Jugendämter in Not: Wenn Kinder das System sprengen
Was passiert mit Kindern und Jugendlichen, bei denen keine Maßnahme greift? Eine reizarme Umgebung soll helfen.
Zwölf Jahre war der Junge alt, seit seiner Einschulung hatte er bereits knapp 20 Maßnahmen des Jugendamts durchlaufen. Ein Auszug seiner Taten: Er hatte eine Wohnung zerlegt, einem anderen Kind die Haare angezündet, mit 11 Jahren eine 6-Jährige vergewaltigt. Nachdem er einen Erzieher mit dem Messer verletzt hatte, bekam er sogar beim Kinder- und Jugendnotdienst Hausverbot. In ganz Deutschland wollte keine Einrichtung den Neuköllner Jungen mehr aufnehmen. Es sind Fälle wie diese, die das ohnehin überlastete Kinderschutzsystem der Jugendämter auf eine besondere Probe stellen. „Wir brauchen dafür eine berlinweite Lösung“, fordert Falko Liecke (CDU), Jugendstadtrat in Neukölln.
„Systemsprenger“ werden die Jugendlichen intern genannt, bei denen keine Maßnahme des Jugendamts mehr greift; die sich und andere immer wieder in Gefahr bringen. Mit rund einem Dutzend von ihnen sind die Berliner Behörden jährlich konfrontiert, in Neukölln ist es eine Handvoll pro Jahr. Nicht viele, aber sie kosten immens viel Zeit, Geld und Nerven, sagt Liecke.

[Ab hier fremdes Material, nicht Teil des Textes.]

glnD (Bifunctional uridylyltransferase/uridylyl-removing enzyme); barA (Signal transduction histidine-protein kinase BarA); cusS (Sensor kinase CusS); cusR (Transcriptional regulatory protein CusR); glnL (Nitrogen regulation protein NR(II)); glnG (Nitrogen regulation protein NR(I)); SJM36257.1 (Hypothetical protein); stkP (Serine/threonine-protein kinase StkP); SJM36259.1 (Hypothetical protein); ompR_1 (Transcriptional regulatory protein OmpR); cpxA (Sensor protein CpxA); narL (Nitrate/nitrite response regulator protein NarL); narX (Nitrate/nitrite sensor protein NarX); SJM36423.1 (Hypothetical protein); SJM36424.1 (Hypothetical protein); frzE (Gliding motility regulatory protein); ctpL (Methyl-accepting chemotaxis protein CtpL); cheW (Chemotaxis protein CheW); divK (Polar-differentiation response regulator DivK); phoP (Alkaline phosphatase synthesis transcriptional regulatory protein PhoP); yycF (Transcriptional regulatory protein YycF); qseC (Sensor protein QseC); SJM36876.1 (Hypothetical protein); SJM36877.1 (KWG Leptospira); SJM36878.1 (Hypothetical protein); SJM36879.1 (KWG Leptospira); amtB (Ammonia channel precursor); glnB (Nitrogen regulatory protein P-II); SJM36987.1 (PspC domain protein); rpoN (RNA polymerase sigma-54 factor); ompR_2 (Transcriptional regulatory protein OmpR); phoB (Phosphate regulon transcriptional regulatory protein PhoB); phoR (Phosphate regulon sensor protein PhoR); rstA (Transcriptional regulatory protein RstA); creB (Transcriptional regulatory protein CreB); creC (Sensor protein CreC); rstB (Sensor protein RstB); envZ (Osmolarity sensor protein EnvZ); uvrY (Response regulator UvrY); glnE (Glutamate-ammonia-ligase adenylyltransferase); SJM38476.1 (FHA domain protein) -> Phosphorelay signal transduction system, and GlnD PII-uridylyltransferase
glnD (Bifunctional uridylyltransferase/uridylyl-removing enzyme); barA (Signal transduction histidine-protein kinase BarA); cusS (Sensor kinase CusS); cusR (Transcriptional regulatory protein CusR); glnL (Nitrogen regulation protein NR(II)); glnG (Nitrogen regulation protein NR(I)); ompR_1 (Transcriptional regulatory protein OmpR); cpxA (Sensor protein CpxA); narL (Nitrate/nitrite response regulator protein NarL); narX (Nitrate/nitrite sensor protein NarX); SJM36423.1 (Hypothetical protein); SJM36424.1 (Hypothetical protein); frzE (Gliding motility regulatory protein); ctpL (Methyl-accepting chemotaxis protein CtpL); cheW (Chemotaxis protein CheW); divK (Polar-differentiation response regulator DivK); phoP (Alkaline phosphatase synthesis transcriptional regulatory protein PhoP); yycF (Transcriptional regulatory protein YycF); qseC (Sensor protein QseC); amtB (Ammonia channel precursor); glnB (Nitrogen regulatory protein P-II); rpoN (RNA polymerase sigma-54 factor); ompR_2 (Transcriptional regulatory protein OmpR); phoB (Phosphate regulon transcriptional regulatory protein PhoB); phoR (Phosphate regulon sensor protein PhoR); rstA (Transcriptional regulatory protein RstA); creB (Transcriptional regulatory protein CreB); creC (Sensor protein CreC); rstB (Sensor protein RstB); envZ (Osmolarity sensor protein EnvZ); uvrY (Response regulator UvrY); glnE (Glutamate-ammonia-ligase adenylyltransferase) -> Phosphorelay signal transduction system, and GlnD PII-uridylyltransferase
barA (Signal transduction histidine-protein kinase BarA); cusS (Sensor kinase CusS); cusR (Transcriptional regulatory protein CusR); ompR_1 (Transcriptional regulatory protein OmpR); cpxA (Sensor protein CpxA); SJM36423.1 (Hypothetical protein); SJM36424.1 (Hypothetical protein); frzE (Gliding motility regulatory protein); ctpL (Methyl-accepting chemotaxis protein CtpL); cheW (Chemotaxis protein CheW); divK (Polar-differentiation response regulator DivK); phoP (Alkaline phosphatase synthesis transcriptional regulatory protein PhoP); yycF (Transcriptional regulatory protein YycF); qseC (Sensor protein QseC); ompR_2 (Transcriptional regulatory protein OmpR); phoB (Phosphate regulon transcriptional regulatory protein PhoB); phoR (Phosphate regulon sensor protein PhoR); rstA (Transcriptional regulatory protein RstA); creB (Transcriptional regulatory protein CreB); creC (Sensor protein CreC); rstB (Sensor protein RstB); envZ (Osmolarity sensor protein EnvZ); uvrY (Response regulator UvrY) -> Phosphorelay signal transduction system
barA (Signal transduction histidine-protein kinase BarA); cusS (Sensor kinase CusS); cusR (Transcriptional regulatory protein CusR); ompR_1 (Transcriptional regulatory protein OmpR); cpxA (Sensor protein CpxA); yycF (Transcriptional regulatory protein YycF); qseC (Sensor protein QseC); ompR_2 (Transcriptional regulatory protein OmpR); phoB (Phosphate regulon transcriptional regulatory protein PhoB); phoR (Phosphate regulon sensor protein PhoR); rstA (Transcriptional regulatory protein RstA); rstB (Sensor protein RstB); envZ (Osmolarity sensor protein EnvZ); uvrY (Response regulator UvrY) -> Two-component regulatory system, and PAS domain
N-acetylneuraminate degradation in Enterococcus florum

Class: Amino-sugar metabolism. Proteins placed by automatic annotation (unreviewed entries).

Sub-pathway: D-fructose 6-phosphate from N-acetylneuraminate
Step 3 of 5: N-acylglucosamine-6-phosphate 2-epimerase (EC 5.1.3.9). Genes: nanE_1 (NRIC_11180, A0A4P5P5T8), nanE_2 (NRIC_22580, A0A4P5P8M3), nanE_3 (NRIC_35450, A0A4P5PFV1)
  an N-acyl-D-glucosamine 6-phosphate = an N-acyl-D-mannosamine 6-phosphate [RHEA:23932]
Step 5 of 5: glucosamine-6-phosphate deaminase (EC 3.5.99.6). Genes: nagB (NRIC_30490, A0A4P5PFV7)
  alpha-D-glucosamine 6-phosphate + H2O = beta-D-fructose 6-phosphate + NH4(+) [RHEA:12172]
Organism: Duffyella gerundensis. Proteins placed by automatic annotation (unreviewed entries).

Sub-pathway: D-fructose 6-phosphate from N-acetylneuraminate
Step 5 of 5: glucosamine-6-phosphate deaminase (EC 3.5.99.6). Genes: nagB (EM595_1088, A0A0U5LLW0)
  alpha-D-glucosamine 6-phosphate + H2O = beta-D-fructose 6-phosphate + NH4(+) [RHEA:12172]

Pathway: N-acetylneuraminate degradation (amino-sugar metabolism) in Duffyella gerundensis.
N-acetylneuraminate degradation in Micromonospora coxensis

Class: Amino-sugar metabolism. Proteins placed by automatic annotation (unreviewed entries).

Sub-pathway: D-fructose 6-phosphate from N-acetylneuraminate
Step 3 of 5: N-acylglucosamine-6-phosphate 2-epimerase (EC 5.1.3.9). Genes: nanE (GA0070614_0642, A0A1C5H0J5)
  an N-acyl-D-glucosamine 6-phosphate = an N-acyl-D-mannosamine 6-phosphate [RHEA:23932]
Organism: Granulicatella elegans ATCC 700633. Proteins placed by automatic annotation (unreviewed entries).

Sub-pathway: D-fructose 6-phosphate from N-acetylneuraminate
Step 3 of 5: N-acylglucosamine-6-phosphate 2-epimerase (EC 5.1.3.9). Genes: nanE (HMPREF0446_01671, D0BNY6)
  an N-acyl-D-glucosamine 6-phosphate = an N-acyl-D-mannosamine 6-phosphate [RHEA:23932]
Step 5 of 5: glucosamine-6-phosphate deaminase (EC 3.5.99.6). Genes: nagB (HMPREF0446_01669, D0BNY4)
  alpha-D-glucosamine 6-phosphate + H2O = beta-D-fructose 6-phosphate + NH4(+) [RHEA:12172]

Pathway: N-acetylneuraminate degradation (amino-sugar metabolism) in Granulicatella elegans ATCC 700633.
N-acetylneuraminate degradation in Ornithinimicrobium ciconiae

Class: Amino-sugar metabolism. Proteins placed by automatic annotation (unreviewed entries).

Sub-pathway: D-fructose 6-phosphate from N-acetylneuraminate
Step 3 of 5: N-acylglucosamine-6-phosphate 2-epimerase (EC 5.1.3.9). Genes: FNH13_04925 (A0A516G8B4)
  an N-acyl-D-glucosamine 6-phosphate = an N-acyl-D-mannosamine 6-phosphate [RHEA:23932]
Step 5 of 5: glucosamine-6-phosphate deaminase (EC 3.5.99.6). Genes: nagB (FNH13_04930, A0A516G8B8)
  alpha-D-glucosamine 6-phosphate + H2O = beta-D-fructose 6-phosphate + NH4(+) [RHEA:12172]
N-acetylneuraminate degradation in Microvirga mediterraneensis

Class: Amino-sugar metabolism. Proteins placed by automatic annotation (unreviewed entries).

Sub-pathway: D-fructose 6-phosphate from N-acetylneuraminate
Step 3 of 5: N-acylglucosamine-6-phosphate 2-epimerase (EC 5.1.3.9). Genes: H0S73_09200 (A0A838BN64)
  an N-acyl-D-glucosamine 6-phosphate = an N-acyl-D-mannosamine 6-phosphate [RHEA:23932]
Step 3 of 5: N-acylglucosamine-6-phosphate 2-epimerase (EC 5.1.3.9); N-acylmannosamine kinase (EC 2.7.1.60). Genes: nanE (H0S73_21905, A0A838BTK6)
  an N-acyl-D-glucosamine 6-phosphate = an N-acyl-D-mannosamine 6-phosphate [RHEA:23932]
  an N-acyl-D-mannosamine + ATP = an N-acyl-D-mannosamine 6-phosphate + ADP + H(+) [RHEA:23832]
Organism: Corynebacterium pilosum. Proteins placed by automatic annotation (unreviewed entries).

Sub-pathway: D-fructose 6-phosphate from N-acetylneuraminate
Step 5 of 5: glucosamine-6-phosphate deaminase (EC 3.5.99.6). Genes: nagB (NCTC11862_00599, A0A376CKH2)
  alpha-D-glucosamine 6-phosphate + H2O = beta-D-fructose 6-phosphate + NH4(+) [RHEA:12172]

Pathway: N-acetylneuraminate degradation (amino-sugar metabolism) in Corynebacterium pilosum.
Organism: Vibrio aquimaris. Proteins placed by automatic annotation (unreviewed entries).

Sub-pathway: D-fructose 6-phosphate from N-acetylneuraminate
Step 5 of 5: glucosamine-6-phosphate deaminase (EC 3.5.99.6). Genes: nagB (FIV01_19220, A0A5P9CS68)
  alpha-D-glucosamine 6-phosphate + H2O = beta-D-fructose 6-phosphate + NH4(+) [RHEA:12172]

Pathway: N-acetylneuraminate degradation (amino-sugar metabolism) in Vibrio aquimaris.
Organism: Actinacidiphila oryziradicis. Proteins placed by automatic annotation (unreviewed entries).

Sub-pathway: D-fructose 6-phosphate from N-acetylneuraminate
Step 5 of 5: glucosamine-6-phosphate deaminase (EC 3.5.99.6). Genes: nagB (FCI23_12305, A0A4U0T8N2)
  alpha-D-glucosamine 6-phosphate + H2O = beta-D-fructose 6-phosphate + NH4(+) [RHEA:12172]

Pathway: N-acetylneuraminate degradation (amino-sugar metabolism) in Actinacidiphila oryziradicis.
L484_021378 targets
Morus notabilis, PlantRegMap

Method: promoter motif matches that lie in conserved elements or pass the FunTFBS conservation filter

Targets with a functional binding site (FunTFBS) (19):
L484_006704, L484_011115, L484_022653, L484_019760, L484_010158, L484_013196, L484_006564, L484_009437, L484_011839, L484_007825, L484_013854, L484_008377, L484_020328, L484_012733, L484_024365, L484_011972, L484_010655, L484_016910, L484_020161

Targets with a motif in a conserved element (57):
hypothetical, L484_001287, L484_002639, L484_002696, L484_003879, L484_003992, L484_004274, L484_005969, L484_006039, L484_006679, L484_006714, L484_007188, L484_007287, L484_007518, L484_009764, L484_010122, L484_010147, L484_010489, L484_011274, L484_011603, L484_011869, L484_011884, L484_012391, L484_013012, L484_013262,
L484_014187, L484_014211, L484_014290, L484_014814, L484_014833, L484_015277, L484_015770, L484_016083, L484_016862, L484_016936, L484_017256, L484_017351, L484_017515, L484_017583, L484_017651, L484_017981, L484_018253, L484_018989, L484_020063, L484_020403, L484_020939, L484_022778, L484_024268, L484_024339, L484_024340,
L484_024520, L484_025225, L484_025417, L484_026402, L484_027202, L484_027359, L484_027840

Den Zwölfjährigen hatte man 2012 zu einer Familie nach Kirgisien geschickt, 5.000 Kilometer von Berlin entfernt.
In der reizarmen Umgebung eines Bauernhofs werde er unterrichtet und entwickle sich inzwischen recht gut, berichtet Liecke.
Schon 2009 hatte das Neuköllner Jugendamt einen besonders auffälligen Jugendlichen zur Resozialisierung in den zentralasiatischen Staat geschickt. Im Frühjahr war der inzwischen 18-Jährige nach Berlin zurückgekehrt, er verübte schon in der ersten Woche eine Raubtat und saß vier Wochen in Haft. Seine Prognose ist trotz der Zeit in Kirgisien schlecht. „Aber immerhin gab es fünf Jahre lang keine Opfer“, sagt Liecke.
Versagt bei diesen Extremfällen das Kinderschutzsystem, fehlen die richtigen Hilfen? Oder kommen sie zu spät? Häufig seien die Ursachen für solch enthemmtes und aggressives Verhalten schon in der frühesten Kindheit zu finden, sagt Jugendstadtrat Liecke.
Weil dann die richtige Einrichtung fehle, die diese Kinder langfristig betreuen könne, werden sie von einer Maßnahme zur nächsten geschickt. Am Ende zahlen die Jugendämter für derart schwierige Fälle, die kaum ein Träger mehr aufnehmen will, Tagessätze bis zu 470 Euro.
Im Senat hat man sich inzwischen der Problematik angenommen und einen Arbeitskreis für den Umgang mit den „verhaltensschwierigen“ Jugendlichen gegründet. Für das Frühjahr 2015 werden erste Ergebnisse erwartet.